Once upon a time, there was a circus artist who got hired by a truly bizarre theatre company and meant to write about it but then would forget to write about the important things and only write about the things that don’t matter as much and then when she finally DID remember, she started writing down notes for herself to reference later for when she had internet access and then those notes got to be roundabout and confusing and so she just started writing and then simultaneously, all of her high school English teachers suddenly woke up in a terrified cold sweat, knowing that somewhere -somewhere- there was a run on sentence that just wouldn’t quit and definitely  wouldn’t be edited.

The horror!

Actually, it’s entirely probable that her cousin, who writes horror fiction, also woke up in a cold sweat in fear of a badly constructed story. Actually, no, I doubt he’s asleep. Wellll maybe. I think he’s more of a get up early type of person…

OHMYGOD see, I did it again! NONE OF THAT IS IMPORTANT TO THIS PRESENT ADVENTURE. I’m just taking advantage of a platform to yell loudly into the void about noooooooothing.

Mayhaps I need an editor.

You wanna know the most ridiculous thing? The reason I’m off on a completely irrelevant tangent is because I want to talk about locks. Not door locks, but water locks. There are, like, a million in the Erie Canal. OH! Speaking of which, we weren’t in the Erie Canal when I thought we were! Which is to say, we traveled up the Hudson River, and then after the lock in Waterford (which was our third lock? second lock?) then we were in the Mohawk River, and then after Lock #(I don’t remember) THEN we were in the Erie Canal. And it’s funny; the Erie Canal is kind of like a highway! Rivers have all jagged edges and slopes and curves and inconsistencies (because water is an imperfect -although persistent- architect), but the Erie Canal has stone edging and is a consistent width and is in most places just a straight line! It felt super strange after being on the river to being in this very manufactured canal.

Right! But locks! There were…uhmmm…28 locks I think? Is that right? Gosh, that seems like a lot. But I think that’s how many episodes there were…wait, Victoria, focus. Okay, so I don’t think it started with our first lock, but somewhere early on in the lock process, P started telling a story and each lock would be a new episode of it. All told, I heard pieces of one earlyish episode (the story of how the got his stallion, Rom?) and then I heard (although I was distracted by my own thoughts and wasn’t fully listening) the penultimate one. I think there was an ongoing thread about a girl with luminous eyes, although I couldn’t for the life of me tell you anything more specific than that. I know that the early stories weren’t necessarily part of the thread, they were stories with a grain of truth and a massive amount of creative padding. (I was about to say a massive amount of creative myelin sheath because apparently when I’m thinking about padding, the first thing I think of is neurons. Nerd.) Anywho. So that was a great idea, because locks provide 15-20 minutes where you have a captive (literally…we can’t go anywhere) audience who are holding lines.
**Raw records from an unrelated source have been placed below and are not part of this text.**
Lipopolysaccharide biosynthesis in Helicobacter pylori J99
Subsystem of 85963.7 (emmamglass/PATHGENN), a genome-scale metabolic model of Helicobacter pylori J99. It holds 19 reactions and 20 genes.
The model file names no subsystems; reactions are grouped by the subsystem or pathway that their identifiers have in BiGG, VMH, KEGG or MetaCyc.

- Sedoheptulose7-phosphate <=> D-Glycero-D-manno-heptose7-phosphate in the cytosol. sedoheptulose 7-phosphate isomerase (EC 5.3.1.28), encoded by hpj:jhp_0791.
- ATP + D-Glycero-D-manno-heptose7-phosphate <=> ADP + H+ + D-Glycero-D-manno-heptose1-7-bisphosphate in the cytosol. D-glycero-D-manno-heptose 7-phosphate kinase (EC 2.7.1.167), encoded by hpj:jhp_0792.
- D-Glycero-D-manno-heptose1-7-bisphosphate + H2O <=> D-Glycero-D-manno-heptose1-phosphate + Phosphate in the cytosol. D-Glycero-Beta-D-Manno-Heptose 1,7-Bisphosphate 7-Phosphohydrolase (EC 3.1.3.82), encoded by hpj:jhp_0794.
- ATP + D-Glycero-D-manno-heptose1-phosphate => PPi + ADP-D-glycero-D-manno-heptose in the cytosol. D-glycero-D-manno-hepose 1-phosphate adenyltransferase (EC 2.7.7.70), encoded by hpj:jhp_0792.
- ADP-D-glycero-D-manno-heptose <=> ADP-L-glycero-D-manno-heptose in the cytosol. ADP-D-glycero-D-manno-heptose 6-epimerase (EC 5.1.3.20), encoded by hpj:jhp_0793.
- Sedoheptulose7-phosphate <=> (5R)-5-[(1R)-1-hydroxy-2-(phosphonatooxy)ethyl]-alpha-D-lyxopyranose in the cytosol. D-glycero-alpha-D-manno-heptose 7-phosphate aldose-ketose-isomerase (EC 5.3.1.28), encoded by hpj:jhp_0791.
- D-Arabinose5-phosphate + H2O + Phosphoenolpyruvate => Phosphate + 3-Deoxy-D-manno-octulosonate8-phosphate in the cytosol. 2-Dehydro-3-deoxy-D-octonate-8-phosphate (EC 2.5.1.55, 4.1.2.16), encoded by hpj:jhp_0003.
- 3-Deoxy-D-manno-octulosonate8-phosphate + H2O => Phosphate + KDO in the cytosol. 3-Deoxy-Manno-Octulosonate-8-Phosphatase (EC 3.1.3.45), encoded by era:ERE_05920 or hpj:jhp_1478.
- KDO + CTP => CMP-KDO + PPi + H+ in the cytosol. CTP:3-deoxy-D-manno-octulosonate cytidylyltransferase (EC 2.7.7.38), encoded by hpj:jhp_0215.
- KDO-lipid IV(A) + CMP-KDO <=> kdo2-lipid iva + CMP + H+ in the cytosol. Cmp-3-Deoxy-D-Manno-Oct-2-Ulosonate:(Kdo)-Lipid Iva 3-Deoxy-D-Manno-Oct-2-Ulosonate Transferase (EC 2.4.99.13), encoded by hpj:jhp_0891 or hhl:Halha_2401 or aace:A0U92_05830 or hor:Hore_18890.
- kdo2-lipid iva + Dodecanoyl-ACP <=> Lauroyl-KDO2-lipid IV(A) + ACP in the cytosol. LAUROYLACYLTRAN-RXN (EC 2.3.1.-, 2.3.1.241), encoded by hpj:jhp_0265.
- UDP-2,3-bis(3-hydroxytetradecanoyl)glucosamine + ACP <=> UDP-3-O-(beta-hydroxymyristoyl)-D-glucosamine + HMA in the cytosol. (3R)-3-Hydroxymyristoyl-[Acyl-Carrier Protein]:Udp-3-O-[(3R)-3-Hydroxymyristoyl]-Alpha-D-Glucosamine N-Acetyltransferase (EC 2.3.1.191), encoded by hpj:jhp_0182.
- UDP-3-O-(beta-hydroxymyristoyl)-N-acetylglucosamine + H2O <=> UDP-3-O-(beta-hydroxymyristoyl)-D-glucosamine + Acetate in the cytosol. LpxC deacetylase (EC 3.5.1.108), encoded by hpj:jhp_0373.
- UDP-N-acetylglucosamine + H+ + HMA <=> UDP-3-O-(beta-hydroxymyristoyl)-N-acetylglucosamine + ACP in the cytosol. (R)-3-Hydroxytetradecanoly-[Acyl-Carrier-Protein]:Udp-N-Acetyl-Glucosamine 3-O-(3-Hydroxytetradecanoyl)Transferase (EC 2.3.1.129), encoded by hpj:jhp_1289.
- Lipid IV(A) + CMP-KDO <=> KDO-lipid IV(A) + CMP + H+ in the cytosol. Cmp-3-Deoxy-D-Manno-Oct-2-Ulosonate:Lipid Iva 3-Deoxy-D-Manno-Oct-2-Ulosonate Transferase (EC 2.4.99.12), encoded by hpj:jhp_0891 or hhl:Halha_2401 or aace:A0U92_05830 or hor:Hore_18890.
- (5R)-5-[(1R)-1-hydroxy-2-(phosphonatooxy)ethyl]-1-O-phosphonato-alpha-D-lyxopyranose + H2O <=> 1-O-phosphonato-D-glycero-alpha-D-manno-heptopyranose + Phosphate in the cytosol. D-Glycero-Alpha-D-Manno-Heptose 1,7-Bisphosphate 7-Phosphohydrolase (EC 3.1.3.83), encoded by hpj:jhp_0794.
- H2O + UDP-2,3-bis(3-hydroxytetradecanoyl)glucosamine => UMP + 2 H+ + Lipid X in the cytosol. Udp-2,3-Diacylglucosamine Pyrophosphatase (EC 3.6.1.54), encoded by hpj:jhp_0987.
- UDP-2,3-bis(3-hydroxytetradecanoyl)glucosamine + Lipid X <=> Lipid A disaccharide + UDP in the cytosol. Udp-2,3-Bis(3-Hydroxytetradecanoyl)Glucosamine:2,3-Bis-(3-Hydroxytetradecanoyl)-Alpha-D-Glucosaminyl-1-Phosphate 2,3-Bis(3-Hydroxytetradecanoyl)-Glucosaminyltransferase (EC 2.4.1.182), encoded by bacc:BRDCF_p905 or hpj:jhp_0801.
- ATP + Lipid A disaccharide <=> ADP + H+ + Lipid IV(A) in the cytosol. Lipid-A 4'-Kinase (EC 2.7.1.130), encoded by hpj:jhp_0311.

Genes: hpj:jhp_0793, hpj:jhp_0215, hpj:jhp_0791, hpj:jhp_0891, hhl:Halha_2401, aace:A0U92_05830, hor:Hore_18890, era:ERE_05920, hpj:jhp_1478, bacc:BRDCF_p905, hpj:jhp_0801, hpj:jhp_0003, hpj:jhp_0373, hpj:jhp_0794, hpj:jhp_0792, hpj:jhp_0987, hpj:jhp_0265, hpj:jhp_0311, hpj:jhp_0182, hpj:jhp_1289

Basically, we arrive at a lock, which looks like a huge blocked off area of the river next to a dam. Often, there will be a red light and it’s closed, but if the green light is on and the lock is open, then we go in. We slowly glide in to this enclosure, the massive doors of the lock creak closed behind us with a sound that would send shivers of delight up the spine of my aforementioned cousin (see? hah! tangent becomes relevant!) …well, wait, actually, as we glide in, P and N are on the walkie talkies (P at the helm, N up at the bow checking our distance to the wall). Once we are close enough to the wall, we use these hooks to grab ropes which are attached at the top of the lock and hang down into the water. Those ropes get pulled through and we put a bite (loop it around the big metal cleat once) on it. This prevents the boat from bopping around as the water level changes, which is especially important if there are other boats in the lock at the same time. If we are going up (which was most of our journey with the exception of the last two locks), you have to constantly take up tension and keep a very tight hold on the line (line = rope) so it doesn’t go slack.

Then, once we’re all snug up against the wall, THEN the lock doors close behind us and for the next 15-20 minutes, depending on the size of the lock (OH! lock 40 is one of the biggest in the world! It was 40something feet! And it’s in Little Falls, NY. Generally they’re 18-25 feet) the water level rises. We all go up, occasionally chatting to the lock master, which was usually some variation on the same conversation every time.

“You guys just missed Pirates Weekend!”

“Yeahhh, we know.”

“Where you going?”

“Oswego, for a performance!”

“Oh, you going there for Harborfest?”

“No, we’re going to miss it by a few days.”

“Oh. Huh. You guys are missing everything.”

“…..Yup. Guess so.”

And once the water level has completely risen, the monstrous doors in front of us groan open, we let go of our lines, and start forward to continue our journey several feet higher than we started. It’s basically like an elevator for boats. I took a video and sped it up because sure, it’s fun at first, but no one actually wants to sit through 15 minutes of watching water very very very slowly rise. Or maybe you do. Oh well!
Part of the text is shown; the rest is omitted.